Vulcabras Azaleia (BVMF: VULC3) takes certain risks with its use of debt
Berkshire Hathaway’s Charlie Munger-backed external fund manager Li Lu doesn’t care when he says, âThe biggest risk in investing is not price volatility, but whether you will suffer a permanent loss of capital â. When we think about the risk level of a business, we always like to look at its use of debt because debt overload can lead to bankruptcy. We notice that Vulcabras Azaleia SA (BVMF: VULC3) has a debt on its balance sheet. But should shareholders be worried about its use of debt?
When is debt dangerous?
Debt and other liabilities become risky for a business when it cannot easily meet these obligations, either with free cash flow or by raising capital at an attractive price. In the worst case scenario, a business can go bankrupt if it cannot pay its creditors. However, a more common (but still costly) situation is where a company has to dilute its shareholders at a cheap stock price just to get its debt under control. Of course, many companies use debt to finance growth without any negative consequences. When we think of a business’s use of debt, we first look at cash flow and debt together.
See our latest review for Vulcabras Azaleia
What is Vulcabras Azaleia’s net debt?
As you can see below, at the end of March 2021, Vulcabras Azaleia was in debt of R $ 311.6 million, up from R $ 81.0 million a year ago. Click on the image for more details.

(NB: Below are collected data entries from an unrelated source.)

prepared_model (Unsaif/metabolic_modelling_advancements): Biomass and maintenance functions
Organism: Pseudomonas putida KT2440
4 reactions and 1 gene.
The model file names no subsystems; reactions are grouped by the subsystem or pathway that their identifiers have in BiGG, VMH, KEGG or MetaCyc.

1. Biomass P putida KT2440  aa DNA RNA ATP murein FA ions (BIOMASS_KT2440_Core2)
   0.000223 10-Formyltetrahydrofolate [cytosol] + 0.000223 [2Fe-2S] iron-sulfur cluster [cytosol] + 0.000223 [4Fe-4S] iron-sulfur cluster [cytosol] + 0.000223 5-Methyltetrahydrofolate [cytosol] + 0.000279 Acetyl-CoA [cytosol] + 0.598267 L-Alanine [cytosol] + 0.000223 S-Adenosyl-L-methionine [cytosol] + 0.354251 L-Arginine [cytosol] + 0.158931 L-Asparagine [cytosol] + 0.284685 L-Aspartate [cytosol] + 46.9189 ATP [cytosol] + 0.000223 Biotinyl 5 AMP [cytosol] + 0.004226 Calcium [cytosol] + 0.000223 Chorismate [cytosol] + 0.004226 Chloride [cytosol] + 0.000167 Coenzyme A [cytosol] + 0.002817 Co2+ [cytosol] + 0.159783 CTP [cytosol] + 0.002817 Copper [cytosol] + 0.055652 L-Cysteine [cytosol] + 0.010804 DATP [cytosol] + 0.01721 DCTP [cytosol] + 0.017423 DGTP [cytosol] + 0.010854 DTTP [cytosol] + 0.000223 Flavin adenine dinucleotide oxidized [cytosol] + 0.00634 Fe2+ [cytosol] + 0.00634 Iron (Fe3+) [cytosol] + 0.251507 L-Glutamine [cytosol] + 0.301809 L-Glutamate [cytosol] + 0.431309 Glycine [cytosol] + 0.210704 GTP [cytosol] + 41.3974 H2O [cytosol] + 0.000223 Heme O [cytosol] + 0.126289 L-Histidine [cytosol] + 0.244551 L-Isoleucine [cytosol] + 0.158509 Potassium [cytosol] + 0.628769 L-Leucine [cytosol] + 3e-06 Lipoate (protein bound) [cytosol] + 0.180336 L-Lysine [cytosol] + 3.1e-05 Malonyl CoA [cytosol] + 0.122008 L-Methionine [cytosol] + 0.007044 Magnesium [cytosol] + 0.000223 5,10-Methylenetetrahydrofolate [cytosol] + 0.002817 Molybdate [cytosol] + 0.012699 Two disacharide linked murein units, pentapeptide crosslinked tetrapeptide (A2pm->D-ala) (middle of chain) [periplasm] + 0.003522 Sodium [cytosol] + 0.001786 Nicotinamide adenine dinucleotide [cytosol] + 4.4e-05 Nicotinamide adenine dinucleotide - reduced [cytosol] + 0.000111 Nicotinamide adenine dinucleotide phosphate [cytosol] + 0.000335 Nicotinamide adenine dinucleotide phosphate - reduced [cytosol] + 0.010567 Ammonium [cytosol] + 0.002817 Nickel [cytosol] + 0.00858 Phosphatidylethanolamine (dihexadecanoyl, n-C16:0) [cytosol] + 0.042623 Phosphatidylethanolamine (dihexadec-9enoyl, n-C16:1) [cytosol] + 0.002855 Phosphatidylethanolamine (dioctadecanoyl, n-C18:0) [cytosol] + 0.019426 Phosphatidylethanolamine (dioctadec-11-enoyl, n-C18:1) [cytosol] + 0.004743 Phosphatidylglycerol (dihexadecanoyl, n-C16:0) [cytosol] + 0.023561 Phosphatidylglycerol (dihexadec-9-enoyl, n-C16:1) [cytosol] + 0.001578 Phosphatidylglycerol (dioctadecanoyl, n-C18:0) [cytosol] + 0.010738 Phosphatidylglycerol (dioctadec-11-enoyl, n-C18:1) [cytosol] + 0.191038 L-Phenylalanine [cytosol] + 0.000223 Protoheme [cytosol] + 0.011635 Phospho 6 heptosyl 1 3 ethanolaminephosphate 2 phospho 4 heptosyl 1 5 kdo2 lipidA [cytosol] + 0.26328 L-Proline [cytosol] + 0.03327 Putrescine [cytosol] + 0.000223 Pyridoxal 5'-phosphate [cytosol] + 0.000223 Ubiquinol-8 [cytosol] + 0.000223 Riboflavin [cytosol] + 0.301274 L-Serine [cytosol] + 0.000223 Siroheme [cytosol] + 0.003522 Sulfate [cytosol] + 9.8e-05 Succinyl-CoA [cytosol] + 0.000223 5,6,7,8-Tetrahydrofolate [cytosol] + 0.256324 L-Threonine [cytosol] + 0.077592 L-Tryptophan [cytosol] + 0.135921 L-Tyrosine [cytosol] + 5.5e-05 Undecaprenyl diphosphate [cytosol] + 0.143215 UTP [cytosol] + 0.389034 L-Valine [cytosol] + 0.002817 Zinc [cytosol] → 46.7502 ADP [cytosol] + 46.7502 H+ [cytosol] + 46.7467 Phosphate [cytosol] + 0.73868 Diphosphate [cytosol]

2. Biomass P putida KT2440  aa DNA RNA ATP murein FA ions soluble (BIOMASS_KT2440_WT3)
   0.000223 10-Formyltetrahydrofolate [cytosol] + 0.000223 [2Fe-2S] iron-sulfur cluster [cytosol] + 0.000223 [4Fe-4S] iron-sulfur cluster [cytosol] + 0.000223 5-Methyltetrahydrofolate [cytosol] + 0.000279 Acetyl-CoA [cytosol] + 0.000223 Adenosylcobalamin [cytosol] + 0.598267 L-Alanine [cytosol] + 0.000223 S-Adenosyl-L-methionine [cytosol] + 0.354251 L-Arginine [cytosol] + 0.158931 L-Asparagine [cytosol] + 0.284685 L-Aspartate [cytosol] + 46.9189 ATP [cytosol] + 0.000223 Bis-molybdopterin guanine dinucleotide [cytosol] + 0.000223 Biotinyl 5 AMP [cytosol] + 0.004226 Calcium [cytosol] + 0.000223 Chorismate [cytosol] + 0.004226 Chloride [cytosol] + 1.8e-05 Cardiolipin (tetratetradecanoyl, n-C14:0) [periplasm] + 0.000578 Cardiolipin (tetrahexadecanoyl, n-C16:0) [periplasm] + 0.002873 Cardiolipin (tetrahexadec-9-enoyl, n-C16:1) [periplasm] + 0.000192 Cardiolipin (tetraoctadecanoyl, n-C18:0) [periplasm] + 0.001309 Cardiolipin (tetraoctadec-11-enoyl, n-C18:1) [periplasm] + 0.000167 Coenzyme A [cytosol] + 0.002817 Co2+ [cytosol] + 0.00041 Cyclopropane phosphatidylethanolamine (dihexadec-9,10-cyclo-anoyl, n-C16:0 cyclo) [cytosol] + 0.000226 Cyclopropane phosphatidylglycerol (dihexadec-9,10-cyclo-anoyl, n-C16:0 cyclo) [cytosol] + 0.159783 CTP [cytosol] + 0.002817 Copper [cytosol] + 0.055652 L-Cysteine [cytosol] + 0.010804 DATP [cytosol] + 0.01721 DCTP [cytosol] + 0.017423 DGTP [cytosol] + 0.010854 DTTP [cytosol] + 0.000223 Flavin adenine dinucleotide oxidized [cytosol] + 0.00634 Fe2+ [cytosol] + 0.00634 Iron (Fe3+) [cytosol] + 0.251507 L-Glutamine [cytosol] + 0.301809 L-Glutamate [cytosol] + 0.431309 Glycine [cytosol] + 0.000223 Reduced glutathione [cytosol] + 0.210704 GTP [cytosol] + 41.3974 H2O [cytosol] + 0.000223 Heme O [cytosol] + 0.126289 L-Histidine [cytosol] + 0.244551 L-Isoleucine [cytosol] + 0.158509 Potassium [cytosol] + 0.628769 L-Leucine [cytosol] + 0.000223 Lipoate (protein bound) [cytosol] + 0.008696 Lipopolysacharide LPS from P putida KT2440 [extracellular space] + 0.180336 L-Lysine [cytosol] + 3.1e-05 Malonyl CoA [cytosol] + 0.122008 L-Methionine [cytosol] + 0.007044 Magnesium [cytosol] + 0.000223 5,10-Methylenetetrahydrofolate [cytosol] + 0.002817 Manganese [cytosol] + 0.002817 Molybdate [cytosol] + 0.000223 Molybdopterin guanine dinucleotide [cytosol] + 0.001979 Two linked disacharide tripeptide murein units (uncrosslinked, middle of chain) [periplasm] + 0.000326 Two disacharide linked murein units, tripeptide crosslinked tetrapeptide (A2pm->D-ala) (middle of chain) [periplasm] + 0.007917 Two linked disacharide tetrapeptide murein units (uncrosslinked, middle of chain) [periplasm] + 0.002941 Two disacharide linked murein units, tetrapeptide corsslinked tetrapeptide (A2pm->D-ala) (middle of chain) [periplasm] + 6.6e-05 Three disacharide linked murein units (tetrapeptide crosslinked tetrapeptide (A2pm->D-ala) & tetrapeptide corsslinked tetrapeptide (A2pm->D-ala)) (middle of chain) [periplasm] + 0.003522 Sodium [cytosol] + 0.001786 Nicotinamide adenine dinucleotide [cytosol] + 4.4e-05 Nicotinamide adenine dinucleotide - reduced [cytosol] + 0.000111 Nicotinamide adenine dinucleotide phosphate [cytosol] + 0.000335 Nicotinamide adenine dinucleotide phosphate - reduced [cytosol] + 0.010567 Ammonium [cytosol] + 0.002817 Nickel [cytosol] + 0.000251 Phosphatidylethanolamine (ditetradecanoyl, n-C14:0) [cytosol] + 0.007882 Phosphatidylethanolamine (dihexadecanoyl, n-C16:0) [cytosol] + 0.039155 Phosphatidylethanolamine (dihexadec-9enoyl, n-C16:1) [cytosol] + 0.002622 Phosphatidylethanolamine (dioctadecanoyl, n-C18:0) [cytosol] + 0.017845 Phosphatidylethanolamine (dioctadec-11-enoyl, n-C18:1) [cytosol] + 0.000138 Phosphatidylglycerol (ditetradecanoyl, n-C14:0) [cytosol] + 0.004354 Phosphatidylglycerol (dihexadecanoyl, n-C16:0) [cytosol] + 0.021632 Phosphatidylglycerol (dihexadec-9-enoyl, n-C16:1) [cytosol] + 0.001449 Phosphatidylglycerol (dioctadecanoyl, n-C18:0) [cytosol] + 0.009859 Phosphatidylglycerol (dioctadec-11-enoyl, n-C18:1) [cytosol] + 0.191038 L-Phenylalanine [cytosol] + 0.000223 Protoheme [cytosol] + 0.000223 Reduced pyrroloquinoline-quinone [cytosol] + 0.26328 L-Proline [cytosol] + 0.03327 Putrescine [cytosol] + 0.000223 Pyridoxal 5'-phosphate [cytosol] + 0.000223 Pyoverdine P putida specific [extracellular space] + 0.000223 Ubiquinol-8 [cytosol] + 0.000223 Riboflavin [cytosol] + 0.301274 L-Serine [cytosol] + 0.000223 Siroheme [cytosol] + 0.003522 Sulfate [cytosol] + 9.8e-05 Succinyl-CoA [cytosol] + 0.000223 5,6,7,8-Tetrahydrofolate [cytosol] + 0.000223 Tetrahydromonapterin [cytosol] + 0.000223 Thiamine diphosphate [cytosol] + 0.256324 L-Threonine [cytosol] + 0.077592 L-Tryptophan [cytosol] + 0.135921 L-Tyrosine [cytosol] + 5.5e-05 Undecaprenyl diphosphate [cytosol] + 0.143215 UTP [cytosol] + 0.389034 L-Valine [cytosol] + 0.002817 Zinc [cytosol] → 46.7502 ADP [cytosol] + 46.7502 H+ [cytosol] + 46.7467 Phosphate [cytosol] + 0.73868 Diphosphate [cytosol]

3. Nucleoside-triphosphatase (ATP) (NTP1), EC 3.6.1.5, 3.6.3.34, 3.6.3.20, 3.6.3.53, 3.6.3.8, 3.6.3.32, 3.6.4.12, 3.6.3.48, 3.6.3.40, 3.6.3.9, 3.6.3.23, 3.6.3.22, 3.6.3.54, 3.6.3.1, 3.6.1.8, 3.6.3.29, 3.6.3.17, 3.6.3.50, 3.6.3.39, 3.6.3.19, 3.6.3.4, 3.6.3.35, 3.6.3.16, 3.6.4.4, 3.6.3.37, 3.6.4.8, 3.6.3.31, 3.6.3.6, 3.6.4.5, 3.6.3.52, 3.6.3.2, 3.6.3.14, 3.6.3.51, 3.6.3.25, 3.6.3.38, 3.6.3.33, 3.6.3.43, 3.6.4.10, 3.6.4.13, 3.6.3.3, 3.6.3.10, 3.6.3.24, 3.6.3.44, 3.6.3.15, 3.6.3.5, 3.6.1.3, 3.6.1.15, 3.6.4.2, 3.6.4.3, 3.6.3.42, 3.6.3.11, 3.6.3.28, 3.6.3.30, 3.6.4.1, 3.6.4.11, 3.6.3.47, 3.6.4.6, 3.6.3.36, 3.6.3.21, 3.6.3.12, 3.6.3.18, 3.6.3.26, 3.6.3.27, 3.6.3.7, 3.6.4.9, 3.6.4.7, 3.6.3.46, 3.6.3.41, 3.6.3.49
   ATP + H2O → ADP + H+ + Phosphate  (cytosol)
   Genes: rsgA [PP_4903]

4. ATP maintenance requirement (ATPM), EC 3.6.1.5, 3.6.3.34, 3.6.3.20, 3.6.3.53, 3.6.3.8, 3.6.3.32, 3.6.4.12, 3.6.3.48, 3.6.3.40, 3.6.3.9, 3.6.3.23, 3.6.3.22, 3.6.3.54, 3.6.3.1, 3.6.1.8, 3.6.3.29, 3.6.3.17, 3.6.3.50, 3.6.3.39, 3.6.3.19, 3.6.3.4, 3.6.3.35, 3.6.3.16, 3.6.4.4, 3.6.3.37, 3.6.4.8, 3.6.3.31, 3.6.3.6, 3.6.4.5, 3.6.3.52, 3.6.3.2, 3.6.3.14, 3.6.3.51, 3.6.3.25, 3.6.3.38, 3.6.3.33, 3.6.3.43, 3.6.4.10, 3.6.4.13, 3.6.3.3, 3.6.3.10, 3.6.3.24, 3.6.3.44, 3.6.3.15, 3.6.3.5, 3.6.1.3, 3.6.1.15, 3.6.4.2, 3.6.4.3, 3.6.3.42, 3.6.3.11, 3.6.3.28, 3.6.3.30, 3.6.4.1, 3.6.4.11, 3.6.3.47, 3.6.4.6, 3.6.3.36, 3.6.3.21, 3.6.3.12, 3.6.3.18, 3.6.3.26, 3.6.3.27, 3.6.3.7, 3.6.4.9, 3.6.4.7, 3.6.3.46, 3.6.3.41, 3.6.3.49
   ATP + H2O → ADP + H+ + Phosphate  (cytosol)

However, because it has a cash reserve of R $ 146.8 million, its net debt is lower, at around R $ 164.8 million.
How healthy is Vulcabras Azaleia’s track record?
Zooming in on the latest balance sheet data, we can see that Vulcabras Azaleia had liabilities of R $ 334.0 million due within 12 months and liabilities of R $ 227.6 million due beyond. In return, he had R $ 146.8 million in cash and R $ 515.7 million in receivables due within 12 months. Thus, he can boast of R $ 100.9 million in liquid assets more than total Liabilities.
This surplus suggests that Vulcabras Azaleia has a prudent balance sheet, and could probably eliminate its debt without too much difficulty.
In order to size a company’s debt against its profits, we calculate its net debt divided by its earnings before interest, taxes, depreciation and amortization (EBITDA) and profit before interest and taxes (EBIT) divided by its interest expenses. its interest coverage). In this way, we consider both the absolute quantum of the debt, as well as the interest rates paid on it.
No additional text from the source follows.